I just had an epiphany. That wonderful aha! moment, when all those stupid puzzle pieces that didn't go together just a second ago, suddenly line up and form a perfect picture. Love it!
I had sex with a friend last week. For the first time in my life I had sex with someone but my soul mate.
//Before you all make a load of assumptions about me cheating, let me hurriedly explain something. I am in an open relationship, open marriage to be more precise. I love my husband with all my heart. Just because we have a different definition of faithfulness than most of you, it doesn't make us cheaters. If you are still with me not feeling all disgusted and pissed off, I appreciate your open-mindedness. If not, I respect you having a different opinion, though you should keep in mind that there is plenty of other stuff to read online without bashing on my blog.//
Back to the part where I slept with my friend. It went great and there were no regrets. Until...//I'm sure those of you who should've left but decided to stick around, were thrilled to see that 'until' part//one of my close friends, being in a terrible mood, referred to that night's events very rudely. Now, if you've read this or know me at least a little, you won't be surprised that I didn't just dismiss the offense. Moreover, after a while it made me feel guilty, filthy, and just plain bad. That wonderful light experience I had last weekend turned into something to be ashamed of. But why?

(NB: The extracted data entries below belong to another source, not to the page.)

Citric acid cycle in Bacteroides stercoris ATCC 43183
Subsystem of AGORA2 Bacteroides stercoris ATCC 43183, a genome-scale metabolic model of Bacteroides stercoris ATCC 43183, version 2.01. It holds 17 reactions and 19 genes.

- Citrate ⇌ cis-Aconitate + H2O in the cytosol. aconitase (half-reaction A, Citrate hydro-lyase) (EC 4.2.1.3), encoded by 449673.7.peg.2778.
- cis-Aconitate + H2O ⇌ Isocitrate in the cytosol. aconitase (half-reaction B, Isocitrate hydro-lyase) (EC 4.2.1.3), encoded by 449673.7.peg.2778.
- Isocitrate + NADP+ → 2-Oxoglutarate + CO2 + NADPH in the cytosol. Isocitrate Dehydrogenase (NADP) (EC 1.1.1.42), encoded by 449673.7.2777_7.peg.
- CO2 + Reduced ferredoxin + Succinyl-CoA ⇌ 2-Oxoglutarate + CoA + Oxidized ferredoxin + H+ in the cytosol. 2-oxoglutarate synthase (rev) (EC 1.2.7.3), encoded by 449673.7.1600_17.peg or 449673.7.1601_15.peg or 449673.7.1603_14.peg or 449673.7.1933_14.peg or 449673.7.1934_15.peg.
- Citrate + CoA + H+ ⇌ Acetyl-CoA + H2O + Oxaloacetate in the cytosol. Oxaloacetate synthase, reversible (EC 2.3.3.1, 2.3.3.3, 4.1.3.7), encoded by 449673.7.2776.peg.
- L-malate + NAD+ ⇌ H+ + NADH + Oxaloacetate in the cytosol. Malate Dehydrogenase (EC 1.1.1.299, 1.1.1.37), encoded by 449673.7.3271_38.peg or 449673.7.392_38.peg.
- ATP + Oxaloacetate ⇌ ADP + CO2 + Phosphoenolpyruvate in the cytosol. phosphoenolpyruvate carboxykinase (EC 4.1.1.49), encoded by 449673.7.peg.1940.
- ATP + Bicarbonate + Pyruvate → ADP + H+ + Oxaloacetate + phosphate in the cytosol. pyruvate carboxylase (EC 6.4.1.1), encoded by 449673.7.peg.899.
- FADH2 + Ubiquinone-8 ⇌ FAD + Ubiquinol-8 in the cytosol. succinate dehyrdogenase (EC 1.3.99.1), encoded by 449673.7.peg.1992 and 449673.7.peg.1993.
- Fumarate + Menaquinol 8 → Menaquinone 8 + Succinate in the cytosol. fumarate reductase (EC 1.3.99.1), encoded by 449673.7.1991_25_32.peg or 449673.7.1992_22.peg or 449673.7.1993_23.peg.
- Menaquinone 8 + Succinate → Fumarate + Menaquinol 8 in the cytosol. succinate dehydrogenase (irreversible) (menaquinone8), encoded by 449673.7.1991_25_32.peg.
- 2-Demethylmenaquinol 8 + Fumarate → 2-Demethylmenaquinone 8 + Succinate in the cytosol. fumarate reductase (EC 1.3.99.1), encoded by 449673.7.1991_25_32.peg or 449673.7.1992_22.peg or 449673.7.1993_23.peg.
- FAD + Succinate ⇌ FADH2 + Fumarate in the cytosol. succinate dehydrogenase (EC 1.3.5.2), no gene assigned.
- Fumarate + Ubiquinol-8 → Ubiquinone-8 + Succinate in the cytosol. fumarate reductase (EC 1.3.99.1), no gene assigned.
- Ubiquinone-8 + Succinate → Fumarate + Ubiquinol-8 in the cytosol. succinate dehydrogenase (irreversible) (EC 1.3.5.2), encoded by 449673.7.1991_25_32.peg.
- Fumarate + H2O ⇌ L-malate in the cytosol. Fumarase (EC 4.2.1.2), encoded by 449673.7.3022_34.peg or 449673.7.513_36.peg.
- ATP + CoA + Succinate ⇌ ADP + phosphate + Succinyl-CoA in the cytosol. succinyl-CoA synthetase (ADP-forming) (EC 6.2.1.5), no gene assigned.
- ATP [cytosol] + H2O [cytosol] + D-Methionine [extracellular space] → ADP [cytosol] + H+ [cytosol] + D-Methionine [cytosol] + phosphate [cytosol]. D-methionine transport via ABC system, encoded by unknown gene and (g.240096.CDS.3186 or g.240096.CDS.4251 or g.240096.CDS.2696 or g.240096.CDS.3302) and (g.240096.CDS.2386 or g.240096.CDS.3169 or g.240096.CDS.4667 or g.240096.CDS.3747). MetaNetX MNXR3489.
- ATP [cytosol] + H2O [cytosol] + L-Methionine Sulfoxide [extracellular space] → ADP [cytosol] + H+ [cytosol] + L-Methionine Sulfoxide [cytosol] + phosphate [cytosol]. L-methionine S-oxide transport via ABC system, encoded by unknown gene and (g.240096.CDS.2386 or g.240096.CDS.3169 or g.240096.CDS.3747 or g.240096.CDS.4667) and (g.240096.CDS.2696 or g.240096.CDS.4251 or g.240096.CDS.3186 or g.240096.CDS.3302). MetaNetX MNXR3496.
- ATP [cytosol] + H2O [cytosol] + L-methionine-R-sulfoxide [extracellular space] → ADP [cytosol] + H+ [cytosol] + L-methionine-R-sulfoxide [cytosol] + phosphate [cytosol]. L-methionine R-oxide transport via ABC system, encoded by (g.240096.CDS.3747 or g.240096.CDS.4667 or g.240096.CDS.3169 or g.240096.CDS.2386) and (g.240096.CDS.3186 or g.240096.CDS.4251 or g.240096.CDS.2696 or g.240096.CDS.3302) and unknown gene. MetaNetX MNXR27805.
- ATP [cytosol] + H2O [cytosol] + L-methionine [extracellular space] → ADP [cytosol] + H+ [cytosol] + L-methionine [cytosol] + phosphate [cytosol]. L-methionine transport via ABC system, encoded by unknown gene and (g.240096.CDS.2386 or g.240096.CDS.4667 or g.240096.CDS.3747 or g.240096.CDS.3169) and (g.240096.CDS.3302 or g.240096.CDS.3186 or g.240096.CDS.4251 or g.240096.CDS.2696). MetaNetX MNXR3503.
- D-Mannitol [extracellular space] + Phosphoenolpyruvate [cytosol] → D-Mannitol 1-phosphate [cytosol] + Pyruvate [cytosol]. mannitol transport via PEP:Pyr PTS, encoded by g.240096.CDS.1370 and g.240096.CDS.1370 and (g.240096.CDS.5433 or g.240096.CDS.1635) and g.240096.CDS.1424 and unknown gene. MetaNetX MNXR38088.
- ATP [cytosol] + H2O [cytosol] + Mn2+ [extracellular space] → ADP [cytosol] + H+ [cytosol] + Mn2+ [cytosol] + phosphate [cytosol]. manganese transport via ABC system (EC 3.6.3.35), encoded by g.240096.CDS.777 and unknown gene and g.240096.CDS.444 and g.240096.CDS.170. MetaNetX MNXR19986.
- H+ [extracellular space] + Mn2+ [extracellular space] → H+ [cytosol] + Mn2+ [cytosol]. manganese transport in via proton symport, encoded by g.240096.CDS.1029. MetaNetX MNXR69476.
- ATP [cytosol] + H2O [cytosol] + Molybdate [extracellular space] → ADP [cytosol] + H+ [cytosol] + Molybdate [cytosol] + phosphate [cytosol]. molybdate transport via ABC system (EC 3.6.3.29), encoded by g.240096.CDS.295. MetaNetX MNXR3623.
- ATP [cytosol] + H2O [cytosol] + 3-(n-Morpholino)Propanesulfonic Acid [extracellular space] → ADP [cytosol] + H+ [cytosol] + 3-(n-Morpholino)Propanesulfonic Acid [cytosol] + phosphate [cytosol]. MOPS transport via ABC system, encoded by g.240096.CDS.4383 and unknown genes. MetaNetX MNXR79918.
- ATP [cytosol] + H2O [cytosol] + methanesulfonate [extracellular space] → ADP [cytosol] + H+ [cytosol] + methanesulfonate [cytosol] + phosphate [cytosol]. methanesulfonate transport via ABC system (periplasm), encoded by g.240096.CDS.4383 and unknown genes. MetaNetX MNXR3635.
- H+ [cytosol] + Nicotinate [cytosol] ⇌ H+ [extracellular space] + Nicotinate [extracellular space]. Nicotinic acid transport by proton symport reversible, no gene assigned.
- H+ [extracellular space] + Sodium [cytosol] ⇌ H+ [cytosol] + Sodium [extracellular space]. Sodium Proton Antiporter (H:Na Is 1:1), encoded by g.240096.CDS.4501 or (g.240096.CDS.3906 or g.240096.CDS.2743) or ((g.240096.CDS.5026 or g.240096.CDS.3015) and (g.240096.CDS.3906 or g.240096.CDS.2743)). MetaNetX MNXR101803.
- Ammonium [extracellular space] ⇌ Ammonium [cytosol]. Transport of Ammonium ion (EC 3.2.1.18), no gene assigned. MetaNetX MNXR82602.
- O2 [extracellular space] ⇌ O2 [cytosol]. O2 Transport (Diffusion), no gene assigned. MetaNetX MNXR102090.
- oxalate(2-) [cytosol] → oxalate(2-) [extracellular space]. Oxalate secretion by diffusion, no gene assigned.
- H+ [extracellular space] + phenylacetate [extracellular space] ⇌ H+ [cytosol] + phenylacetate [cytosol]. phenylacetate transport in via proton symporter, no gene assigned.
- ATP [cytosol] + H2O [cytosol] + Lead [cytosol] → ADP [cytosol] + H+ [cytosol] + Lead [extracellular space] + phosphate [cytosol]. Lead (Pb+2) ABC transporter, encoded by g.240096.CDS.2847 or g.240096.CDS.3913 or g.240096.CDS.4295. MetaNetX MNXR94339.
- H+ [extracellular space] + L-phenylalanine [extracellular space] ⇌ H+ [cytosol] + L-phenylalanine [cytosol]. L-phenylalanine reversible transport via proton symport, encoded by unknown gene and g.240096.CDS.1791. MetaNetX MNXR29122.
- ATP [cytosol] + H2O [cytosol] + phosphate [extracellular space] → ADP [cytosol] + H+ [cytosol] + 2 phosphate [cytosol]. phosphate transport via ABC system (EC 3.6.3.27), encoded by (g.240096.CDS.1948 or g.240096.CDS.2512) and g.240096.CDS.2130 and g.240096.CDS.2274 and g.240096.CDS.2479. MetaNetX MNXR4293.
- H+ [extracellular space] + phosphate [extracellular space] → H+ [cytosol] + phosphate [cytosol]. PIt6b irreversible, encoded by g.240096.CDS.3283 or g.240096.CDS.3070.
- 3 Sodium [extracellular space] + phosphate [extracellular space] → 3 Sodium [cytosol] + phosphate [cytosol]. PIt7ir, encoded by g.240096.CDS.954.
- H+ [cytosol] + Diphosphate [cytosol] → H+ [extracellular space] + Diphosphate [extracellular space]. Diphosphate export via proton symport, encoded by g.240096.CDS.3283 or g.240096.CDS.3070. MetaNetX MNXR29077.
- H+ [extracellular space] + Phenylpropanoate [extracellular space] ⇌ H+ [cytosol] + Phenylpropanoate [cytosol]. 3-phenylpropionate transport via proton symport, reversible, encoded by g.240096.CDS.3050. MetaNetX MNXR4411.
- L-proline [extracellular space] ⇌ L-proline [cytosol]. Transport of Proline via Pat4, encoded by g.240096.CDS.2228 or g.240096.CDS.2986 or g.240096.CDS.1220. MetaNetX MNXR4457.
- ATP [cytosol] + H2O [cytosol] + L-proline [extracellular space] → ADP [cytosol] + H+ [cytosol] + phosphate [cytosol] + L-proline [cytosol]. L-proline transport via ABC system, encoded by g.240096.CDS.4995 or g.240096.CDS.4920. MetaNetX MNXR4453.
- H+ [extracellular space] + L-proline [extracellular space] → H+ [cytosol] + L-proline [cytosol]. L proline transport in via proton symport, no gene assigned.
- Sodium [extracellular space] + L-proline [extracellular space] → Sodium [cytosol] + L-proline [cytosol]. Na+/Proline-L Symporter, encoded by g.240096.CDS.1888 or g.240096.CDS.4016. MetaNetX MNXR103197.
- ATP [cytosol] + H2O [cytosol] + Putrescine [extracellular space] → ADP [cytosol] + H+ [cytosol] + phosphate [cytosol] + Putrescine [cytosol]. Putrescine-ABC transport (EC 3.6.3.31), encoded by unknown gene and (g.240096.CDS.2340 or g.240096.CDS.1724 or g.240096.CDS.4580 or g.240096.CDS.1691 or g.240096.CDS.776 or g.240096.CDS.1607) and (g.240096.CDS.3915 or g.240096.CDS.1615) and (g.240096.CDS.1559 or g.240096.CDS.4462 or g.240096.CDS.927) and (g.240096.CDS.1761 or g.240096.CDS.1099 or g.240096.CDS.4355) and unknown genes. MetaNetX MNXR29076.
- ATP [cytosol] + H2O [cytosol] + Pyridoxamine [extracellular space] → ADP [cytosol] + H+ [cytosol] + phosphate [cytosol] + Pyridoxamine [cytosol]. Pyridoxamine transport via ECF transporter, no gene assigned.
- ATP [cytosol] + H2O [cytosol] + Pyridoxine [extracellular space] → ADP [cytosol] + H+ [cytosol] + phosphate [cytosol] + Pyridoxine [cytosol]. Pyridoxine transport via ECF transporter, no gene assigned.
SH3 and cysteine-rich domain-containing protein 3 (gene STAC3, UniProt Q96MF2, HMDBP10948, locus 12q13.3) (part 1 of 2)

Organism: Homo sapiens
General function: Involved in intracellular signaling pathway
Domains: C1_1 (PF00130), SH3_1 (PF00018), SH3_2 (PF07653)

Associated metabolites
[Entner-Doudoroff pathway, glucose-6P => glyceraldehyde-3P + pyruvate (module M00008, complete in this genome)]
(1) beta-D-Glucose 6-phosphate <=> D-Glucono-1,5-lactone 6-phosphate. Reaction R02736 (zwf), as in step 1 of module M00004.
(2) D-Glucono-1,5-lactone 6-phosphate <=> 6-Phospho-D-gluconate. Reaction R02035 (pgl, JO391_17450), as in step 2 of module M00004.
(3) 6-Phospho-D-gluconate <=> 2-Dehydro-3-deoxy-6-phospho-D-gluconate. 6-Phospho-D-gluconate <=> 2-Dehydro-3-deoxy-6-phospho-D-gluconate + H2O (R02036, EC 4.2.1.12). Catalysed by phosphogluconate dehydratase: JO391_04635.
(4) 2-Dehydro-3-deoxy-6-phospho-D-gluconate <=> D-Glyceraldehyde 3-phosphate + Pyruvate (R05605, EC 4.1.2.14). Catalysed by 2-dehydro-3-deoxyphosphogluconate aldolase / (4S)-4-hydroxy-2-oxoglutarate aldolase: eda (JO391_04630).

[CAM (Crassulacean acid metabolism), light (module M00169, complete in this genome)]
(1) (S)-Malate <=> Pyruvate + CO2. (S)-Malate + NADP+ <=> Pyruvate + CO2 + NADPH + H+ (R00216, EC 1.1.1.40). Catalysed by malate dehydrogenase (oxaloacetate-decarboxylating)(NADP+): JO391_13985, JO391_15880.
(2) Pyruvate <=> Phosphoenolpyruvate. ATP + Pyruvate + Orthophosphate <=> AMP + Phosphoenolpyruvate + Diphosphate (R00206, EC 2.7.9.1). Catalysed by pyruvate, orthophosphate dikinase: JO391_11370.

[3-Hydroxypropionate bi-cycle (module M00376, partly present)]
(1) Acetyl-CoA <=> Malonyl-CoA. ATP + Acetyl-CoA + HCO3- <=> ADP + Orthophosphate + Malonyl-CoA (R00742, EC 6.4.1.2). Catalysed by acetyl-CoA carboxylase, biotin carboxylase subunit: accC (JO391_07550), JO391_15495; acetyl-CoA carboxylase carboxyl transferase subunit alpha: JO391_14920; acetyl-CoA carboxylase carboxyl transferase subunit beta: JO391_15545; acetyl-CoA carboxylase biotin carboxyl carrier protein: accB (JO391_07545), accB (JO391_15490).
(2) Malonyl-CoA <=> 3-Oxopropanoate. Reaction R00740. No gene of this genome is placed on this step.
(3) 3-Oxopropanoate <=> 3-Hydroxypropanoate. Reaction R09289. No gene of this genome is placed on this step.
(4) 3-Hydroxypropanoate <=> 3-Hydroxypropionyl-CoA. Reaction R09286. No gene of this genome is placed on this step.
(5) 3-Hydroxypropionyl-CoA <=> Propenoyl-CoA. 3-Hydroxypropionyl-CoA <=> Propenoyl-CoA + H2O (R03045, EC 4.2.1.17). Catalysed by 3-hydroxyacyl-CoA dehydrogenase / enoyl-CoA hydratase / 3-hydroxybutyryl-CoA epimerase: JO391_03070.
(6) Propenoyl-CoA <=> Propanoyl-CoA. Propanoyl-CoA + NADP+ <=> Propenoyl-CoA + NADPH + H+ (R00919, EC 1.3.1.-). Catalysed by acrylyl-CoA reductase (NADPH): JO391_19120.
(7) Propanoyl-CoA <=> (S)-Methylmalonyl-CoA. Reaction R01859 (JO391_06315, JO391_06290), as in step 12 of module M00373.
(8) (S)-Methylmalonyl-CoA <=> (R)-Methylmalonyl-CoA. Reaction R02765 (mce), as in step 13 of module M00373.
(9) (R)-Methylmalonyl-CoA <=> Succinyl-CoA. Reaction R00833 (scpA), as in step 14 of module M00373.
(10) Succinyl-CoA <=> Succinate. Reaction R00406. No gene of this genome is placed on this step.
(11) Succinate <=> Fumarate. Quinone + Succinate <=> Hydroquinone + Fumarate (R02164, EC 1.3.5.1). Catalysed by succinate dehydrogenase flavoprotein subunit: JO391_20000; succinate dehydrogenase iron-sulfur subunit: JO391_20010; succinate dehydrogenase cytochrome b subunit: sdhC (JO391_19990); succinate dehydrogenase membrane anchor subunit: JO391_19995.
(12) Fumarate <=> (S)-Malate. (S)-Malate <=> Fumarate + H2O (R01082, EC 4.2.1.2). Catalysed by fumarate hydratase, class II: fumC (JO391_03575).
(13) (S)-Malate <=> L-Malyl-CoA. Reaction R00406. No gene of this genome is placed on this step.
(14) L-Malyl-CoA <=> Acetyl-CoA + Glyoxylate. Reaction R00473 (JO391_00315, JO391_12675), as in step 10 of module M00373.
(15) From the product of step 6: Propanoyl-CoA <=> L-erythro-3-Methylmalyl-CoA. Reaction R00934 (JO391_00315, JO391_12675), as in step 9 of module M00373.
(16) L-erythro-3-Methylmalyl-CoA <=> 2-Methylfumaryl-CoA. Reaction R05076 (JO391_19980), as in step 8 of module M00373.
(17) 2-Methylfumaryl-CoA <=> 3-Methylfumaryl-CoA. Reaction R09283. No gene of this genome is placed on this step.
(18) 3-Methylfumaryl-CoA <=> (3S)-Citramalyl-CoA. Reaction R09282. No gene of this genome is placed on this step.
(19) (3S)-Citramalyl-CoA <=> Acetyl-CoA + Pyruvate (R00237, EC 4.1.3.25). Catalysed by malyl-CoA/(S)-citramalyl-CoA lyase: JO391_00315, JO391_12675.
AGORA2 Lactococcus garvieae ATCC 49156: Terpenoid backbone biosynthesis
Organism: Lactococcus garvieae ATCC 49156
6 reactions and 5 genes.
Reactions are grouped by the subsystem they have in other AGORA2 strains.

1. 1-deoxy-D-xylulose 5-phosphate synthase, EC 4.1.3.37
   Glyceraldehyde 3-phosphate + proton + Pyruvate -> Carbon dioxide + 1-deoxy-D-xylulose 5-phosphate  (cytoplasm)
   Genes: 420889.6.503.peg

2. 1-deoxy-D-xylulose reductoisomerase, EC 1.1.1.267
   1-deoxy-D-xylulose 5-phosphate + proton + Nicotinamide adenine dinucleotide phosphate - reduced -> 2-C-methyl-D-erythritol 4-phosphate + Nicotinamide adenine dinucleotide phosphate  (cytoplasm)

3. geranylgeranyltranstransferase, EC 2.5.1.81
   2-trans,6-trans,10-trans-geranylgeranyl diphosphate(3-) + Isopentenyl diphosphate -> all-trans-Pentaprenyl diphosphate + Diphosphate  (cytoplasm)
   Genes: g.26658.CDS.756 or g.26658.CDS.630 or g.26658.CDS.1520 or g.26658.CDS.1683

4. trans-pentaprenyltranstransferase, EC 2.5.1.90
   Isopentenyl diphosphate + all-trans-Pentaprenyl diphosphate -> all-trans-Hexaprenyl diphosphate + Diphosphate  (cytoplasm)
   Genes: g.26658.CDS.756 or g.26658.CDS.1520 or g.26658.CDS.630 or g.26658.CDS.1683

5. trans-hexaprenyltranstransferase, EC 2.5.1.30
   all-trans-Hexaprenyl diphosphate + Isopentenyl diphosphate -> all-trans-Heptaprenyl diphosphate + Diphosphate  (cytoplasm)
   Genes: g.26658.CDS.756 or (g.26658.CDS.1683 and (g.26658.CDS.630 or g.26658.CDS.1520))

6. all-trans-Heptaprenyltransferase, EC 2.5.1.90
   all-trans-Heptaprenyl diphosphate + Isopentenyl diphosphate -> all-trans-Octaprenyl diphosphate + Diphosphate  (cytoplasm)
   Genes: g.26658.CDS.756

Genes: 420889.6.503.peg, g.26658.CDS.756, g.26658.CDS.630, g.26658.CDS.1520, g.26658.CDS.1683
Amino sugar and nucleotide sugar metabolism in Eubacterium sp. CAG:252
Subsystem of 1262887.0 (lanl/friendlyNets), a genome-scale metabolic model of Eubacterium sp. CAG:252. It holds 8 reactions and 6 genes.
The model file names no subsystems; reactions are grouped by the subsystem or pathway that their identifiers have in BiGG, VMH, KEGG or MetaCyc.

- CDP-glucose -> CDP-4-dehydro-6-deoxy-D-glucose + H2O in the cytosol. CDPglucose 4,6-hydro-lyase (EC 4.2.1.45), encoded by CDB68011.1.
- NADP + UDP-MurNAc <-> UDP-N-acetylglucosamine enolpyruvate + NADPH + H+ in the cytosol. UDP-N-acetylmuramate:NADP+ oxidoreductase (EC 1.1.1.158, 1.3.1.98), encoded by CDB69284.1.
- D-Glucosamine1-phosphate + Acetyl-CoA -> N-Acetyl-D-glucosamine1-phosphate + CoA + H+ in the cytosol. Acetyl-CoA:D-glucosamine-1-phosphate N-acetyltransferase (EC 2.3.1.157), encoded by CDB68018.1.
- UTP + N-Acetyl-D-glucosamine1-phosphate -> PPi + UDP-N-acetylglucosamine in the cytosol. UTP:N-acetyl-alpha-D-glucosamine-1-phosphate uridylyltransferase (EC 2.7.7.23), encoded by CDB68018.1 or CDB68070.1.
- UDP-N-acetylglucosamine + Phosphoenolpyruvate -> Phosphate + UDP-N-acetylglucosamine enolpyruvate in the cytosol. Phosphoenolpyruvate:UDP-N-acetyl-D-glucosamine 1-carboxyvinyl-transferase (EC 2.5.1.7), encoded by CDB69256.1.
- UDP-N-acetylglucosamine -> UDP-N-acetyl-D-galactosamine in the cytosol. UDP-N-acetyl-D-glucosamine 4-epimerase (EC 5.1.3.2, 5.1.3.7), no gene assigned.
- UDP-N-acetylglucosamine -> UDP-N-acetyl-D-mannosamine in the cytosol. UDP-N-acetyl-D-glucosamine 2-epimerase (EC 5.1.3.14), no gene assigned.
- D-Glucosamine1-phosphate <-> D-Glucosamine phosphate in the cytosol. D-Glucosamine 1-phosphate 1,6-phosphomutase (EC 5.4.2.10), encoded by CDB67276.1.

Genes: CDB68011.1, CDB69284.1, CDB69256.1, CDB68018.1, CDB67276.1, CDB68070.1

I went back and force with my reasoning trying to resolve a conflict within me until...//that's right, there is another, this time triumphant 'until'//I found Hope's blog. Can it be more mind-blowing to find someone that strikingly similar to you? I couldn't stop reading. At the same time there was more realization that this is what I believe, yet I'm too afraid to confront society preaching the virtue of monogamy. Here are Hope's reflections on her sexual experiences:
"I chose to have sex with many different people. An experience I never wish to take back. I learned so much and loved so deeply. Each one of my lovers taught me something, whether it be about sex itself, about being hurt, being loved, letting go and healing, or taking back my power and saving my soul."Wouldn't I be happy to feel this way in many years, to know that my life was rich and full? There was nothing wrong with that random play. It didn't harm anybody. It was yet another experience that helped me understand the world, and I shouldn't be ashamed of going for it. I knew it all along.
When there are so many people telling you how to live, it is stunning that only one voice could still be enough to help you find yourself and guide you back to your senses. I am thankful, Hope.